Выбрать главу

Что же касается императрицы, то эти две темы, избранные «Кошельком», ее вполне устраивали. Она и сама мечтала написать фундаментальное сочинение об истории Российского государства, о трудолюбии, талантливости и верноподданничестве «скифов», то бишь славян в лице русских. Тему «российских добродетелей» Екатерина начала развивать еще в «Антидоте» (1770 г.) в своем «Противоядии» против «Записок о России» аббата Шаппа — члена Парижской академии наук, который написал книгу «Путешествие в Сибирь». В ней он не очень лестно отзывался о положении крепостных крестьян, с субъективных, нередко предвзятых позиций, рассуждал о существующих в России нравах, говорил о подавлении властью всякого творческого начала, притеснении гениев.
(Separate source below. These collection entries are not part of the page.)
16. 3-methyl-2-oxopentanoate diffusion extracellular to periplasm (3MOPtex)
   3-methyl-2-oxopentanoate [extracellular space] ⇌ 3-methyl-2-oxopentanoate [periplasm]

17. 3-Methyl-2-oxopentanoate transport via proton symport reversible, periplasmatic (3MOPt2rpp)
   3-methyl-2-oxopentanoate [periplasm] + proton [periplasm] ⇌ 3-methyl-2-oxopentanoate [cytosol] + proton [cytosol]

18. 4-Aminobutanoate diffusion extracellular to periplasm (4ABUTtex)
   4-Aminobutanoate [extracellular space] ⇌ 4-Aminobutanoate [periplasm]

19. 4-aminobutyrate reversible transport in via proton symport, irreversible, periplasmatic (ABUTt2pp)
   4-Aminobutanoate [periplasm] + proton [periplasm] → 4-Aminobutanoate [cytosol] + proton [cytosol]

20. 4-aminobutyrate/glutamate antiport, periplasmatic (GLUABUTt7pp)
   4-Aminobutanoate [cytosol] + L-glutamate [periplasm] ⇌ 4-Aminobutanoate [periplasm] + L-glutamate [cytosol]

21. 4-Aminobenzoate diffusion extracellular to periplasm (4ABZtex)
   4-Aminobenzoate [extracellular space] ⇌ 4-Aminobenzoate [periplasm]

22. 4-aminobenzoic acid transport via proton symport, periplasmatic (4ABZt2pp)
   4-Aminobenzoate [periplasm] + proton [periplasm] → 4-Aminobenzoate [cytosol] + proton [cytosol]

23. (4-hydroxyphenyl)acetaldehyde diffusion extracellular to periplasm (4HOXPACDtex)
   (4-hydroxyphenyl)acetaldehyde [extracellular space] ⇌ (4-hydroxyphenyl)acetaldehyde [periplasm]

24. (4-hydroxyphenyl)acetaldehyde transport in via proton symport reversible, periplasmatic (4HOXPACDt2rpp)
   (4-hydroxyphenyl)acetaldehyde [periplasm] + proton [periplasm] ⇌ (4-hydroxyphenyl)acetaldehyde [cytosol] + proton [cytosol]

25. 5-hydroxy-L-tryptophan diffusion extracellular to periplasm (5HTRPtex)
   5-hydroxy-L-tryptophan [extracellular space] ⇌ 5-hydroxy-L-tryptophan [periplasm]

26. L-Dopa transport in via proton symport, periplasmatic (5HTRPt2pp)
   5-hydroxy-L-tryptophan [periplasm] + proton [periplasm] → 5-hydroxy-L-tryptophan [cytosol] + proton [cytosol]

27. acetaldehyde diffusion extracellular to periplasm (ACALDtex)
   Acetaldehyde [extracellular space] ⇌ Acetaldehyde [periplasm]

28. Acetaldehyde Reversible Transport, periplasmatic (ACALDtpp)
   Acetaldehyde [periplasm] ⇌ Acetaldehyde [cytosol]

29. N-acetyl-D-glucosamine diffusion extracellular to periplasm (ACGAMtex)
   N-acetyl-D-glucosamine [extracellular space] ⇌ N-acetyl-D-glucosamine [periplasm]

30. N-Acetyl-D-glucosamine transport via PEP:Pyr PTS, periplasmatic (ACGAptspp)
   N-acetyl-D-glucosamine [periplasm] + Phosphoenolpyruvate [cytosol] → N-acetyl-D-glucosamine 6-phosphate(2-) [cytosol] + Pyruvate [cytosol]

31. acetate diffusion extracellular to periplasm (ACtex)
   Acetate [extracellular space] ⇌ Acetate [periplasm]

32. acetate transporter, periplasmatic (ACtrpp)
   Acetate [periplasm] ⇌ Acetate [cytosol]

33. Adenosine diffusion extracellular to periplasm (ADNtex)
   Adenosine [extracellular space] ⇌ Adenosine [periplasm]

34. Adenosine Transport Cnt3, periplasmatic (ADNCNT3tcpp)
   Adenosine [periplasm] + proton [periplasm] ⇌ Adenosine [cytosol] + proton [cytosol]

35. Adenosylcobalamin diffusion extracellular to periplasm (ADOCBLtex)
   Adenosylcobalamin [extracellular space] ⇌ Adenosylcobalamin [periplasm]

36. Adenosylcobalamin transport via ABC system, periplasmatic (ADOCBLabcpp)
   Adenosylcobalamin [periplasm] + ATP [cytosol] + Water [cytosol] → Adenosylcobalamin [cytosol] + ADP [cytosol] + proton [cytosol] + hydrogenphosphate [cytosol]

37. 2-Oxoglutarate diffusion extracellular to periplasm (AKGtex)
   2-Oxoglutarate [extracellular space] ⇌ 2-Oxoglutarate [periplasm]

38. 2-oxoglutarate reversible transport via symport, periplasmatic (AKGt2rpp)
   2-Oxoglutarate [periplasm] + proton [periplasm] ⇌ 2-Oxoglutarate [cytosol] + proton [cytosol]

39. L-alanyl-L-aspartate diffusion extracellular to periplasm (ALAASPtex)
   L-alanyl-L-aspartate [extracellular space] ⇌ L-alanyl-L-aspartate [periplasm]

40. L-alanyl-L-aspartate transport via ABC system, periplasmatic (ALAASPabcpp)
   L-alanyl-L-aspartate [periplasm] + ATP [cytosol] + Water [cytosol] → ADP [cytosol] + L-alanyl-L-aspartate [cytosol] + proton [cytosol] + hydrogenphosphate [cytosol]

41. L-alanyl-L-glutamine diffusion extracellular to periplasm (ALAGLNtex)
   L-alanyl-L-glutamine [extracellular space] ⇌ L-alanyl-L-glutamine [periplasm]

42. L-alanyl-L-glutamine transport via ABC system, periplasmatic (ALAGLNabcpp)
   L-alanyl-L-glutamine [periplasm] + ATP [cytosol] + Water [cytosol] → ADP [cytosol] + L-alanyl-L-glutamine [cytosol] + proton [cytosol] + hydrogenphosphate [cytosol]

43. L-alanyl-L-glutamate diffusion extracellular to periplasm (ALAGLUtex)
   L-alanyl-L-glutamate [extracellular space] ⇌ L-alanyl-L-glutamate [periplasm]

44. L-alanyl-L-glutamate transport via ABC system, periplasmatic (ALAGLUabcpp)
   L-alanyl-L-glutamate [periplasm] + ATP [cytosol] + Water [cytosol] → ADP [cytosol] + L-alanyl-L-glutamate [cytosol] + proton [cytosol] + hydrogenphosphate [cytosol]

45. L-alanylglycine diffusion extracellular to periplasm (ALAGLYtex)
   L-alanylglycine [extracellular space] ⇌ L-alanylglycine [periplasm]

46. L-alanylglycine transport via ABC system, periplasmatic (ALAGLYabcpp)
   L-alanylglycine [periplasm] + ATP [cytosol] + Water [cytosol] → ADP [cytosol] + L-alanylglycine [cytosol] + proton [cytosol] + hydrogenphosphate [cytosol]

47. L-alanyl-L-histidine diffusion extracellular to periplasm (ALAHIStex)
   L-alanyl-L-histidine [extracellular space] ⇌ L-alanyl-L-histidine [periplasm]

48. L-alanyl-L-histidine transport via ABC system, periplasmatic (ALAHISabcpp)
   L-alanyl-L-histidine [periplasm] + ATP [cytosol] + Water [cytosol] → ADP [cytosol] + L-alanyl-L-histidine [cytosol] + proton [cytosol] + hydrogenphosphate [cytosol]

49. L-alanyl-L-leucine diffusion extracellular to periplasm (ALALEUtex)
   L-alanyl-L-leucine [extracellular space] ⇌ L-alanyl-L-leucine [periplasm]

50. L-alanyl-L-leucine transport via ABC system, periplasmatic (ALALEUabcpp)
   L-alanyl-L-leucine [periplasm] + ATP [cytosol] + Water [cytosol] → ADP [cytosol] + L-alanyl-L-leucine [cytosol] + proton [cytosol] + hydrogenphosphate [cytosol]

51. L-alanyl-L-threonine diffusion extracellular to periplasm (ALATHRtex)
   L-alanyl-L-threonine [extracellular space] ⇌ L-alanyl-L-threonine [periplasm]

52. L-alanyl-L-threonine transport via ABC system, periplasmatic (ALATHRabcpp)
   L-alanyl-L-threonine [periplasm] + ATP [cytosol] + Water [cytosol] → ADP [cytosol] + L-alanyl-L-threonine [cytosol] + proton [cytosol] + hydrogenphosphate [cytosol]

53. D-alanine diffusion extracellular to periplasm (ALA_Dtex)
   D-alanine [extracellular space] ⇌ D-alanine [periplasm]

54. D-Alanine Transport via Proton Symport, periplasmatic (DALAt2rpp)
   D-alanine [periplasm] + proton [periplasm] ⇌ D-alanine [cytosol] + proton [cytosol]

55. L-alanine diffusion extracellular to periplasm (ALA_Ltex)
   L-alanine [extracellular space] ⇌ L-alanine [periplasm]

56. L-Alanine Reversible Transport via Proton Symport, periplasmatic (ALAt2rpp)
   L-alanine [periplasm] + proton [periplasm] ⇌ L-alanine [cytosol] + proton [cytosol]

57. L-arabinose diffusion extracellular to periplasm (ARAB_Ltex)
   L-arabinose [extracellular space] ⇌ L-arabinose [periplasm]

58. L-arabinose transport via ABC system, periplasmatic (ARBabcpp), EC 3.6.3.17
   L-arabinose [periplasm] + ATP [cytosol] + Water [cytosol] → ADP [cytosol] + L-arabinose [cytosol] + proton [cytosol] + hydrogenphosphate [cytosol]

59. L-arabinose transport via proton symport, periplasmatic (ARBt2rpp)
   L-arabinose [periplasm] + proton [periplasm] ⇌ L-arabinose [cytosol] + proton [cytosol]

60. Arbutin diffusion extracellular to periplasm (ARBTtex)
   Arbutin [extracellular space] ⇌ Arbutin [periplasm]

61. arbutin transport via PEP:Pyr PTS, periplasmatic (ARBTptspp)
   Arbutin [periplasm] + Phosphoenolpyruvate [cytosol] → Arbutin 6-phosphate [cytosol] + Pyruvate [cytosol]

62. L-arginine diffusion extracellular to periplasm (ARG_Ltex)
   L-arginine [extracellular space] ⇌ L-arginine [periplasm]

63. L-arginine transport via ABC system, periplasmatic (ARGabcpp), EC 3.6.3.21
   L-arginine [periplasm] + ATP [cytosol] + Water [cytosol] → ADP [cytosol] + L-arginine [cytosol] + proton [cytosol] + hydrogenphosphate [cytosol]

64. Y+Lat2 Utilized Transport, periplasmatic (r1667pp)
   L-arginine [periplasm] + Ornithine [cytosol] ⇌ L-arginine [cytosol] + Ornithine [periplasm]

65. ornithine transport via ABC system, periplasmatic (ORNabcpp), EC 3.6.3.21
   ATP [cytosol] + Water [cytosol] + Ornithine [periplasm] → ADP [cytosol] + proton [cytosol] + Ornithine [cytosol] + hydrogenphosphate [cytosol]

66. putrescine/ornithine antiporter, periplasmatic (PTRCORNt7pp)
   Ornithine [cytosol] + Putrescine [periplasm] ⇌ Ornithine [periplasm] + Putrescine [cytosol]

67. Ornithine diffusion extracellular to periplasm (ORNtex)
   Ornithine [extracellular space] ⇌ Ornithine [periplasm]

68. arsenite diffusion extracellular to periplasm (ASO3tex)
   arsenite [extracellular space] ⇌ arsenite [periplasm]

69. arsenite transport via diffusion, periplasmatic (ASO3tpp)
   arsenite [periplasm] ⇌ arsenite [cytosol]

70. arsenate diffusion extracellular to periplasm (ASO4tex)
   arsenate [extracellular space] ⇌ arsenate [periplasm]

71. Arsenate transport via permease, periplasmatic (ASO4tpp)
   arsenate [periplasm] ⇌ arsenate [cytosol]

72. L-aspartate diffusion extracellular to periplasm (ASP_Ltex)
   L-aspartate [extracellular space] ⇌ L-aspartate [periplasm]

73. L-aspartate transport via ABC system, periplasmatic (ASPabcpp), EC 3.6.3.21
   L-aspartate [periplasm] + ATP [cytosol] + Water [cytosol] → ADP [cytosol] + L-aspartate [cytosol] + proton [cytosol] + hydrogenphosphate [cytosol]

74. L-asparate transport via proton symport (3 H), periplasmatic (ASPt2_3pp)
   L-aspartate [periplasm] + 3 proton [periplasm] → L-aspartate [cytosol] + 3 proton [cytosol]

75. butanesulfonate diffusion extracellular to periplasm (BUTSO3tex)
   butanesulfonate [extracellular space] ⇌ butanesulfonate [periplasm]

76. butanesulfonate transport via ABC system, periplasmatic (BUTSO3abcpp)
   ATP [cytosol] + butanesulfonate [periplasm] + Water [cytosol] → ADP [cytosol] + butanesulfonate [cytosol] + proton [cytosol] + hydrogenphosphate [cytosol]

77. Benzamide transport via proton symport, periplasm (BZAMt2rpp)
   Benzamide [periplasm] + proton [periplasm] ⇌ Benzamide [cytosol] + proton [cytosol]

78. beta-glucuronidase reaction product export Benzoate, periplasmatic (BZtepp)
   benzoate [cytosol] → benzoate [periplasm]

Это задело самолюбие Екатерины, и она не замедлила ответить: «Русские крестьяне во сто раз счастливее и достаточнее, чем ваши французские крестьяне». Относительно талантов она замечает: «Если бы у нас были столь же тщеславны, как в известных странах, если бы у нас так же хвастались всем, то, быть может, не было бы страны, которая представила бы более примеров патриотического усердия и великих деяний, чем наша. Это не пустые слова; можно бы привести сотню примеров всех доблестей гражданских, военных и нравственных». В этом, кстати, Екатерина II, пожалуй, права. Древние же добродетели, «непорочные нравы», по мнению Екатерины, тоже не подлежат сомнению: «В семьях царствовало согласие. Разводы были почти неизвестны. Дети имели большое уважение к своим отцам и матерям. Но что лучше всего изображает нравы того времени, это оговорка, которую вставляли во все договоры; вот эта заключительная оговорка от слова до слова: если же мне случится отказаться от моего слова или не сдержать его, то да будет мне стыдно. Итак, стыд был тогда наисильнейшей сдержкой, которую налагали на себя как mon plus ultra. Полагаю, что нет страны, которая могла бы представить в пользу своих нравов свидетельство, столь же красноречивое, как эта формула».

Формула, скажем прямо, в изложении императрицы не очень убедительная, но в основе своей не лишена смысла. Екатерина, достаточно усердно изучавшая своеобразие русского характера, нравы и традиции непришлых россиян, не могла не заметить, что простого российского человека издавна отличают честность, бескорыстие, душевная широта и искренность, а не казенная, не лицемерная преданность нравственным принципам, часто не писанным на бумаге.

Приемля саму тематику о древних российских добродетелях, Новиков решил углубиться в суть дела. Начал он, однако, с идеализации старины. Свои идеалы, продиктованные христианской моралью, он стал приписывать «древним», желая тем самым воздействовать на несовершенные современные нравы. Вскоре ему пришлось разочароваться в этом, и в убеждениях издателя произошел перелом. Он откровенно и мужественно признался в этом, «не оправдав» тем самым надежд Екатерины. Более того, Николай Иванович решил в своей просветительской и издательской деятельности отмежеваться от власти, официального, так сказать, творчества, коим надобно «несколько лет думать, несколько лет рассуждать, несколько лет делать начертание, несколько лет рассматривать оный; много лет приуготовлять вещество, много лет собирать оное, много лет приводить оное в порядок, много лет делать из приведенного в порядок выписку, много лет из выписки сочинять, а потом, еще более всего, много лет рассматривать и одобрять оный труд к печатанию».

Словом, издатель все более удалялся от официальной власти. Его симпатии оказались на стороне лиц, не связанных прочными гражданскими обязательствами в силу занимаемого положения. Отчасти это послужило причиной того, что Новиков сблизился с русскими масонами, считая их людьми независимыми, бескорыстными.

К ним примкнул и Баженов… К сожалению, установить точную дату вступления Баженова в братство нам не удалось. Но, судя по всему, это произошло после приказа о прекращении кремлевского строительства, в период сильных душевных переживаний зодчего. Не исключено, конечно, что Баженов и ранее был близок к масонам. Но логичнее предположить, что они не спешили втягивать его в свое общество. Практика деятельности «вольных каменщиков» показывает, что тайные мастера лож отдают приказ о посвящении в «братья» нового члена лишь в тот момент, когда человек находится на распутье, переживает какую-либо личную трагедию.